2.1. Review of Proximity Warning Technology

In 1998, the Mine Safety and Health Administration (MSHA) proposed a rule change to install a proximity warning system on mine equipment to prevent collision accidents [14]. Researchers at the National Institute for Occupational Safety and Health (NIOSH) evaluated several proximity warning technologies that can be used to detect the presence of an obstacle and provide an alert to the equipment operator [15,16]. The study was conducted to verify the feasibility of commercially available proximity warning technologies that could be applied to dump trucks in a mine. The proximity warning systems used in the test included radar, radio frequency identification (RFID), and global positing system (GPS) technologies. Researchers at the NIOSH concluded that these proximity warning systems showed potential for reducing collision accidents involving equipment at the mine site. NIOSH developed a proximity warning system called HASARD (hazardous area signaling and ranging device) to reduce collision accidents with heavy mining equipment [17]. The HASARD system employs magnetic sensing technology and is composed of two parts, a transmitter and a receiver. The transmitter produces a magnetic field at the equipment areas, and the worker-mounted receivers detect the magnetic field strength and alert workers near the hazardous equipment.
GPS has also been used to prevent equipment-related collision accidents in underground or surface mining. For collision accident prevention between workers and heavy equipment in mines, Nieto [18] developed a GPS-based proximity warning system that employed a combination of GPS, a wireless networking system, and a 3D graphics display interface. It used GPS technology to track the positions of the heavy equipment and automatically alerted the operators to equipment proximity hazards. To achieve this, reliable GPS units and onboard computer systems were mounted on the heavy equipment. The system was also able to generate 3D digital maps of the work area during equipment operation. The system used the 3D mapping system to generate a 3D model of the heavy equipment based on location information (xyz coordinates) of the GPS device. The operator could visually monitor the surrounding area for dangerous situations through the screen device installed on the equipment. Nieto and Dagdelen [19], and Ruff and Holden [20] showed that GPS-based proximity warning systems have the potential to significantly reduce collision accidents. Through additional research, Nieto et al. [21] developed a new proximity warning system that combined GPS with a transmission-locking mechanism. This mechanism [21] can automatically prevent equipment from moving when a high risk of collision accident is detected.
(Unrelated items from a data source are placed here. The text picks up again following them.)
Fatty acid biosynthesis in Kineococcus radiotolerans (strain ATCC BAA-149 / DSM 14245 / SRS30216)
Subsystem of Path2Models BMID000000140563, a genome-scale metabolic model of Kineococcus radiotolerans (strain ATCC BAA-149 / DSM 14245 / SRS30216). It holds 21 reactions and 14 genes.
The model assigns no subsystems; reactions are grouped by the KEGG pathway of their KEGG reaction. Arrows are two-way because the pipeline did not curate directions.

reaction | equation | compartment | EC | gene rule | PMID
R07763 | H(+) + 3-Oxostearoyl-[acp] + NADPH ⇌ 3-Hydroxyoctadecanoyl-[acp] + NADP(+) | intracellular | 1.1.1.100 | Krad_0798 or Krad_2506 or Krad_2904 or Krad_2908 or Krad_4027 or Krad_4254 | -
(3R)-3-Hydroxypalmitoyl-[acyl-carrier-protein]:NADP+ oxidoreductase | H(+) + 3-oxopalmitoyl-[acyl-carrier protein] + NADPH ⇌ (3R)-3-Hydroxypalmitoyl-[acyl-carrier protein] + NADP(+) | intracellular | 1.1.1.100, 2.3.1.85, 2.3.1.86 | Krad_0798 or Krad_2506 or Krad_2904 or Krad_2908 or Krad_4027 or Krad_4254 | -
(3R)-3-Hydroxytetradecanoyl-[acyl-carrier-protein]:NADP+ oxidoreductase | H(+) + 3-Oxotetradecanoyl-[acp] + NADPH ⇌ (3R)-3-Hydroxytetradecanoyl-[acyl-carrier protein] + NADP(+) | intracellular | 1.1.1.100, 2.3.1.85, 2.3.1.86 | Krad_0798 or Krad_2506 or Krad_2904 or Krad_2908 or Krad_4027 or Krad_4254 | -
(3R)-3-Hydroxydodecanoyl-[acyl-carrier-protein]:NADP+ oxidoreductase | H(+) + 3-Oxododecanoyl-[acp] + NADPH ⇌ (R)-3-Hydroxydodecanoyl-[acp] + NADP(+) | intracellular | 1.1.1.100, 2.3.1.85, 2.3.1.86 | Krad_0798 or Krad_2506 or Krad_2904 or Krad_2908 or Krad_4027 or Krad_4254 | -
(3R)-3-Hydroxydecanoyl-[acyl-carrier-protein]:NADP+ oxidoreductase | H(+) + 3-Oxodecanoyl-[acp] + NADPH ⇌ (3R)-3-Hydroxydecanoyl-[acyl-carrier protein] + NADP(+) | intracellular | 1.1.1.100, 2.3.1.85, 2.3.1.86 | Krad_0798 or Krad_2506 or Krad_2904 or Krad_2908 or Krad_4027 or Krad_4254 | -
(3R)-3-Hydroxyoctanoyl-[acyl-carrier-protein]:NADP+ oxidoreductase | H(+) + 3-Oxooctanoyl-[acp] + NADPH ⇌ (3R)-3-Hydroxyoctanoyl-[acyl-carrier protein] + NADP(+) | intracellular | 1.1.1.100, 2.3.1.85, 2.3.1.86 | Krad_0798 or Krad_2506 or Krad_2904 or Krad_2908 or Krad_4027 or Krad_4254 | -
(3R)-3-Hydroxyhexanoyl-[acyl-carrier-protein]:NADP+ oxidoreductase | H(+) + 3-Oxohexanoyl-[acp] + NADPH ⇌ (R)-3-Hydroxyhexanoyl-[acp] + NADP(+) | intracellular | 1.1.1.100, 2.3.1.85, 2.3.1.86 | Krad_0798 or Krad_2506 or Krad_2904 or Krad_2908 or Krad_4027 or Krad_4254 | -
(3R)-3-Hydroxybutanoyl-[acyl-carrier protein]:NADP+ oxidoreductase | H(+) + acetoacetyl-[acyl-carrier protein] + NADPH ⇌ NADP(+) + (3R)-3-Hydroxybutanoyl-[acyl-carrier protein] | intracellular | 1.1.1.100, 2.3.1.85, 2.3.1.86 | Krad_0798 or Krad_2506 or Krad_2904 or Krad_2908 or Krad_4027 or Krad_4254 | -
acetyl-CoA:[acyl-carrier-protein] S-acetyltransferase | CoA + acetyl-[acyl-carrier protein] ⇌ acetyl-CoA(4-) + holo-[acyl-carrier protein] | intracellular | 2.3.1.179, 2.3.1.180, 2.3.1.38, 2.3.1.41, 2.3.1.85, 2.3.1.86 | Krad_1682 or Krad_3344 | -
R07762 | CO(2) + 3-Oxostearoyl-[acp] + holo-[acyl-carrier protein] ⇌ carboxyacetyl-[acyl-carrier protein] + palmitoyl-[acyl-carrier protein] | intracellular | 2.3.1.179, 2.3.1.199, 2.3.1.41 | Krad_3346 | -
Acyl-[acyl-carrier-protein]:malonyl-[acyl-carrier-protein] C-acyltransferase (decarboxylating) | acetyl-[acyl-carrier protein] + carboxyacetyl-[acyl-carrier protein] ⇌ acetoacetyl-[acyl-carrier protein] + CO(2) + holo-[acyl-carrier protein] | intracellular | 2.3.1.179, 2.3.1.180, 2.3.1.41, 2.3.1.85, 2.3.1.86 | Krad_1682 or Krad_3344 or Krad_3346 | -
Tetradecanoyl-[acyl-carrier protein]:malonyl-[acyl-carrier-protein] C-acyltransferase (decarboxylating) | CO(2) + 3-oxopalmitoyl-[acyl-carrier protein] + holo-[acyl-carrier protein] ⇌ carboxyacetyl-[acyl-carrier protein] + myristoyl-[acyl-carrier protein] | intracellular | 2.3.1.179, 2.3.1.180, 2.3.1.41, 2.3.1.85, 2.3.1.86 | Krad_3346 | -
dodecanoyl-[acyl-carrier-protein]:malonyl-[acyl-carrier-protein] C-acyltransferase (decarboxylating) | CO(2) + 3-Oxotetradecanoyl-[acp] + holo-[acyl-carrier protein] ⇌ carboxyacetyl-[acyl-carrier protein] + a dodecanoyl-[acp] | intracellular | 2.3.1.179, 2.3.1.180, 2.3.1.41, 2.3.1.85, 2.3.1.86 | Krad_3346 | -
Dodecanoyl-[acyl-carrier-protein] hydrolase | H2O + a dodecanoyl-[acp] ⇌ H(+) + laurate + holo-[acyl-carrier protein] | intracellular | 3.1.2.14, 3.1.2.21 | - | -
Decanoyl-[acyl-carrier protein]:malonyl-[acyl-carrier-protein] C-acyltransferase (decarboxylating) | CO(2) + 3-Oxododecanoyl-[acp] + holo-[acyl-carrier protein] ⇌ decanoyl-[acyl-carrier protein] + carboxyacetyl-[acyl-carrier protein] | intracellular | 2.3.1.179, 2.3.1.180, 2.3.1.41, 2.3.1.85, 2.3.1.86 | Krad_3346 | -
Octanoyl-[acyl-carrier protein]:malonyl-[acyl-carrier-protein] C-acyltransferase (decarboxylating) | CO(2) + 3-Oxodecanoyl-[acp] + holo-[acyl-carrier protein] ⇌ carboxyacetyl-[acyl-carrier protein] + octanoyl-[acyl-carrier protein] | intracellular | 2.3.1.179, 2.3.1.180, 2.3.1.41, 2.3.1.85, 2.3.1.86 | Krad_3346 | -
hexanoyl-[acyl-carrier protein]:malonyl-[acyl-carrier-protein] C-acyltransferase (decarboxylating) | CO(2) + 3-Oxooctanoyl-[acp] + holo-[acyl-carrier protein] ⇌ carboxyacetyl-[acyl-carrier protein] + Hexanoyl-[acp] | intracellular | 2.3.1.179, 2.3.1.180, 2.3.1.41, 2.3.1.85, 2.3.1.86 | Krad_3346 | -
butyryl-[acyl-carrier protein]:malonyl-[acyl-carrier-protein] C-acyltransferase (decarboxylating) | CO(2) + 3-Oxohexanoyl-[acp] + holo-[acyl-carrier protein] ⇌ carboxyacetyl-[acyl-carrier protein] + Butyryl-[acp] | intracellular | 2.3.1.179, 2.3.1.180, 2.3.1.41, 2.3.1.85, 2.3.1.86 | Krad_3346 | -
Malonyl-CoA:[acyl-carrier-protein] S-malonyltransferase | CoA + carboxyacetyl-[acyl-carrier protein] ⇌ malonyl-CoA(5-) + holo-[acyl-carrier protein] | intracellular | 2.3.1.0, 2.3.1.39, 2.3.1.85, 2.3.1.86 | Krad_3343 | -
Acetyl-CoA:carbon-dioxide ligase (ADP-forming) | H(+) + malonyl-CoA(5-) + ADP + phosphate ⇌ acetyl-CoA(4-) + ATP + bicarbonate | intracellular | 6.4.1.2 | Krad_0532 or Krad_3912 | -
Palmitate:CoA ligase (AMP-forming) | diphosphate(3-) + AMP + palmitoyl-CoA ⇌ palmitate + CoA + ATP | intracellular | 6.2.1.12, 6.2.1.3 | Krad_3241 or Krad_3506 | -

Genes: Krad_3346, Krad_0798, Krad_2506, Krad_2904, Krad_2908, Krad_4027, Krad_4254, Krad_1682, Krad_3344, Krad_3343, Krad_3241, Krad_3506, Krad_0532, Krad_3912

For timely warnings about approaching equipment at long distances (10–100 m), Sabniveesu et al. [22] developed a GPS-based warning system integrated with wireless communications that operated in an ad-hoc mode. In addition, they designed a cloud-based data-logging system to facilitate the collection of long-term data about locations of several pieces of equipment. They evaluated this collision warning system for feasibility through a field test. Recently, GPS devices together with wireless communication technology are increasingly being used for prevention of collision accidents with heavy equipment and for safety management.
Proximity warning systems using GPS and RF technology have also been applied at construction sites. Oloufa et al. [23] developed a situational awareness system for construction equipment using GPS, wireless communications, and web-based technologies. For construction equipment tracking and collision avoidance, researchers designed a system that transmits position data in real time from the GPS receivers mounted on the equipment. Lee et al. [24] developed a safety monitoring system to reduce fatal accidents at a construction site. The system was composed of a hybrid sensing device (including ultrasonic and infrared sensors) for detecting the workers, a transmitter and repeaters for sending the detection data to a receiver, a receiver connected to the main computer, and software for data analysis. The monitoring system operated in three stages: (1) detecting workers’ approaches; (2) acquiring and transmitting data; and (3) managing worker safety. This system was intended to reduce fatal accidents on the construction site. Chae and Yoshida [25] designed an RFID-based monitoring system for prevention of accidents involving heavy equipment, such as excavators, cranes, and trucks. Implementation of the system required a communication technology and a hand-held device to transmit an alarm signal that could be confirmed by the workers. To prevent falling and proximity accidents at construction sites, Wu et al. [26,27] investigated the application of ZigBee/RFID sensor network technology. In a similar study, Yang et al. [28] proposed a safety management system based on a ZigBee-enabled wireless sensor network and RFID technology. Kelm et al. [29] proposed an RFID-based automatic identification system that allows compliance checking of the personal protective equipment (PPE) worn by workers at construction sites. The use of PPE is important to protect the health and safety of construction workers. This system can automatically check that the workers are wearing the necessary PPE components before starting tasks in the work area.
Some researchers have proposed preliminary testing methods to evaluate the reliability of various proximity warning systems for construction site applications. Teizer et al. [5] presented a radio frequency (RF)-based proximity warning technology and evaluated its performance through a field experiment. The system used RF technology at a very-high frequency (VHF) near 700 MHz, and it was composed of equipment protection units (EPUs) and personal protection units (PPUs). The EPUs were installed inside the equipment, and the PPUs were deployed on the workers. Each EPU transmitted signals in a radial manner, and each PPU estimated the distance based on the intensity of the RF signal. Once the user-specified signal strength was met, warning signals (including auditory, visual, and vibrating alarms) were emitted in real time. Through a field test, they demonstrated that this system could be used to prevent collision accidents on construction sites. Marks and Teizer [30] presented a testing method and demonstrated its ability to evaluate the reliability and effectiveness of RF-based proximity warning systems in construction environments. Similarly, Choe et al. [31] proposed a method to evaluate ultrasonic and radar-based warning technologies. Teizer [12] evaluated the reliability and effectiveness of a magnetic field proximity warning system in a harsh construction environment.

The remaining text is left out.